The Case for a Creator - Lee Strobel [82]
Then I cheered from afar in the mid-1970s as Drake and Sagan beamed a message of greeting to the great globular cluster M13, which is a concentration of a quarter million stars in the constellation Hercules. While I knew there wasn’t much practical science involved with this intragalactic phone call—it would take more than twenty-two thousand years for the message to reach its destination—nevertheless there was something romantic and adventurous about trying to communicate with the civilizations that most assuredly populated those distant stars.
All of this helped form my perspective as I would gaze over the years at the twinkling stars in the dark heavens. But now my attitude was changing. After studying the latest evidence from various scientific disciplines—from astronomy to cosmology to geology to oceanography to microbiology—my conclusions were being tugged in the opposite direction.
It’s turning out that the Earth is anything but ordinary, that our sun is far from average, and that even the position of our planet in the galaxy is eerily fortuitous.
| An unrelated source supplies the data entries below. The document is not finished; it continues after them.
Pathway figure: Comparison of the biosynthesis and accumulation of metabolites between Citrus samples
Paper: Chemotaxonomic Classification Applied to the Identification of Two Closely-Related Citrus TCMs Using UPLC-Q-TOF-MS-Based Metabolomics. Si-Yu Zhao, et al. Molecules. 2017 Oct;22(10):1721. PMC6151587, Figure 7

Caption: Comparison of the biosynthesis and accumulation of metabolites between Citrus samples. A simplified polyphenol biosynthetic pathway, starting from phenylalanine, was constructed on the basis of ‘omics’ data from previous studies on Citrus. The PB test was performed to investigate which factors significantly affected the different markers and is shown in . Abbreviations for the main enzymes: CHS, chalcone synthase; CHI, chalcone isomerase; C2′H, cis-coumaroyl CoA 20-hydroxylase; C4H, cinnamate-4-hydroxylase; 4CL, 4-coumarate CoA ligase; F3H, flavanone 3-hydroxylase; FNS, flavone synthase; MS, marmesin synthase; PAL, phenylalanine ammonia lyase; PT, prenyltransferase; PS, psoralen synthase; BG18, beta-glucosidase 18; UGP, UDP-glucosyl transferase; AA8′H, abscisic acid 8′ hydroxylase; LDRLH, limonoid D-ring lactone hydrolase; LUGT, limonin UDP-glycosyl transferase. Compounds in grey are unidentified.
ACBD7 (Homo sapiens): relations recorded in Comparative Toxicogenomics Database
Pathway Commons computed the links between genes from records about chemicals. Many just mean that two genes share a chemical or a treatment in the cited papers.

ACBD7 has its expression controlled by FGF2 [PMID 37664457]; INS [PMID 28628672]; TGFB1 [PMID 30165855].
ACBD7 is affected by 17beta-estradiol [PMID 30165855]; 2,2',5,5'-tetrachlorobiphenyl [PMID 36804509]; 2-palmitoylglycerol [PMID 37199045]; 3-isobutyl-1-methyl-7H-xanthine [PMID 28628672]; Arsenic [PMID 25304211]; N(alpha)-methyl-L-tryptophan [PMID 31054353]; all-trans-retinoic acid [PMID 33167477]; bis(2-ethylhexyl) phthalate [PMID 31163220]; bisphenol A [PMID 28628672]; bisphenol F [PMID 28628672]; calcitriol [PMID 21592394]; dexamethasone [PMID 28628672]; dicrotophos [PMID 28302478]; indometacin [PMID 28628672]; leflunomide [PMID 28988120]; methylparaben [PMID 31745603]; nickel sulfate [PMID 22714537]; paracetamol [PMID 22230336, 29067470]; quercitrin [PMID 25193878]; silicon dioxide [PMID 23806026]; sodium arsenite [PMID 22714537, 29361514, 34032870]; sunitinib [PMID 31533062]; testosterone [PMID 21592394]; trichostatin A [PMID 28542535]; urethane [PMID 28818685].
# RXRalpha-LXRbeta nuclear hormone receptor complex
Organism: Mus musculus
Complex Portal accession: CPX-679
Also called: RXRA-LXRB complex; NR2B1-NR1H2 complex
Assembly: Heterodimer

Member of the nuclear receptor (NR) family of ligand-regulated transcription factor complexes controlling the expression of numerous genes with a role in cellular differentiation, proliferation and apoptosis. Key modulator of macrophage cholesterol homeostasis and immune responses. Liver X receptors (LXR) function as lipid-activated transcription factors that mediate cholesterol, glucose and lipid metabolism and reverse cholesterol transport. The 9-cis retinoic acid receptor (retinoid X receptor, RXR) is an important member of the nuclear receptor family because it forms heterodimers with many other receptors, including the all-trans retinoic acid receptor (RAR). The effects of ligands on LXR, RXR, and other NRs are mediated through the ligand-binding domain (LBD). RXRA-LXRB is a permissive receptor that can be activated by the ligands of either partner. Upon ligand binding, the LBD undergoes a conformational change that results in the release of corepressors, the recruitment of coactivators, and the activation of transcription.

Properties: All RXR heterodimers cooperatively bind response elements composed of two hexameric half-sites arranged in a direct repeat configuration with characteristic inter‐half‐site spacings of 1-5 base-pairs (known as DR1-DR5, respectively), giving the complex specificity for a 12-mer motif. DR motifs are asymmetric and can be read in one direction only. RXR-LXR complexes preferentially bind DR4. RXR and partner NR first dimerize, then bind to the DNA which involves polar functional groups in the minor grooves of DNA, as well as a well-ordered hydration spine associating with the DNA structure. A minor groove compression at the protein-protein junction is also electrostatically favorable. RXR-LXR complexes preferentially bind DR4. RXR and partner NR first dimerize, then bind to the DNA which involves polar functional groups in the minor grooves of DNA, as well as a well-ordered hydration spine associating with the DNA structure. A minor groove compression at the protein-protein junction is also electrostatically favorable. The LBDs share a common, mainly alpha-helical, fold that embeds a hydrophopic ligand-binding pocket. Ligands can affect the conformation of the ligand-dependent activation function 2 (AF-2) residing in the C-terminal alpha helix. An agonist allows this alpha helix to cover the ligand-binding pocket, thereby providing one of the sides in the coactivator-binding pocket. Conversely, an antagonist induces a conformation change blocking the coactivator-binding site and/or leading to recruitment of corepressors.

Gene Ontology: retinoic acid binding (GO:0001972); oxysterol binding (GO:0008142); DNA-binding transcription factor activity, RNA polymerase II-specific (GO:0000981); mRNA transcription from RNA polymerase II promoter (GO:0042789); RNA polymerase II transcription factor complex (GO:0090575); retinoic acid-responsive element binding (GO:0044323); positive regulation of transcription from RNA polymerase II promoter (GO:0045944); hormone-mediated signaling pathway (GO:0009755)

Components:
- Rxra (Retinoic acid receptor RXR-alpha, UniProt P28700), 1 copy
- Nr1h2 (Oxysterols receptor LXR-beta, UniProt Q60644), 1 copy

Ligands: 9-cis-retinoic acid (CHEBI:50648); oxysterol (CHEBI:53030)
Evidence: biological system reconstruction evidence based on orthology evidence used in manual assertion (ECO:0005544)
References: PMID 25271621, PMID 18800767, PMID 16107141
Multifaceted Role of Autophagy in Endometrium Homeostasis and Disease
The Multifaceted Role of Autophagy in Endometrium Homeostasis and Disease. Pooja Popli, et al. Reprod Sci. ;29(4):1054-1067. PMC9423733, F1

Autophagy pathway and its components. Autophagy is a multistage process involving six major steps: initiation/nucleation, elongation, closure/maturation, fusion, and degradation. Upon induction, the ULK1 complex comprises of serine/threonine protein kinases ULK1 and ULK2, ATG13, FIP200/RB1CC1, and ATG101-phosphorylates multiple substrates, including components of the phosphoinositide 3-kinase (PI3K) III nucleation complex to promote phagophore nucleation. The PI3K III complex comprises of VPS34, VPS15, beclin 1, ATG14L, and AMBRA1 protein. For the elongation step, expansion of phagophore required two ubiquitin-like conjugation systems, ATG12-ATG5-ATG16L and LC3 conjugation system. The conversion of cytosolic LC3-I into membrane-bound LC3-II is indicative of autophagy induction and autophagosome formation. Once completed, the autophagosome then fuses with a lysosome to form an autolysosome, in which the sequestered cytoplasmic material and cargos are degraded by lysosomal hydrolases into amino acids and macromolecules and eventually released for recycling into the cells

Automatic matches of the figure's words to Homo sapiens gene names (unchecked): ULK1, ULK2, ATG13, ATG101, AMBRA1, ATG3, ATG7, ATG12, ATG5, ATG10
Automatic matches of the figure's words to Mus musculus gene names (unchecked): Ulk1, Ulk2, Atg13, Atg101, Ambra1, Atg3, Atg7, Atg12, Atg5, Atg10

The idea that the universe is a flourishing hothouse of advanced civilizations is now being undermined by surprising new scientific discoveries and fresh thinking.
In short, new findings are suggesting that we are special. More and more scientists are studying the mind-boggling convergence of scores of extraordinary “coincidences” that make intelligent life possible on Earth and concluding that this can’t possibly be an accident. They’re seeing signs of design, a kind of unlikely fine-tuning for life similar to the fine-tuning of physics that we explored in the previous chapter.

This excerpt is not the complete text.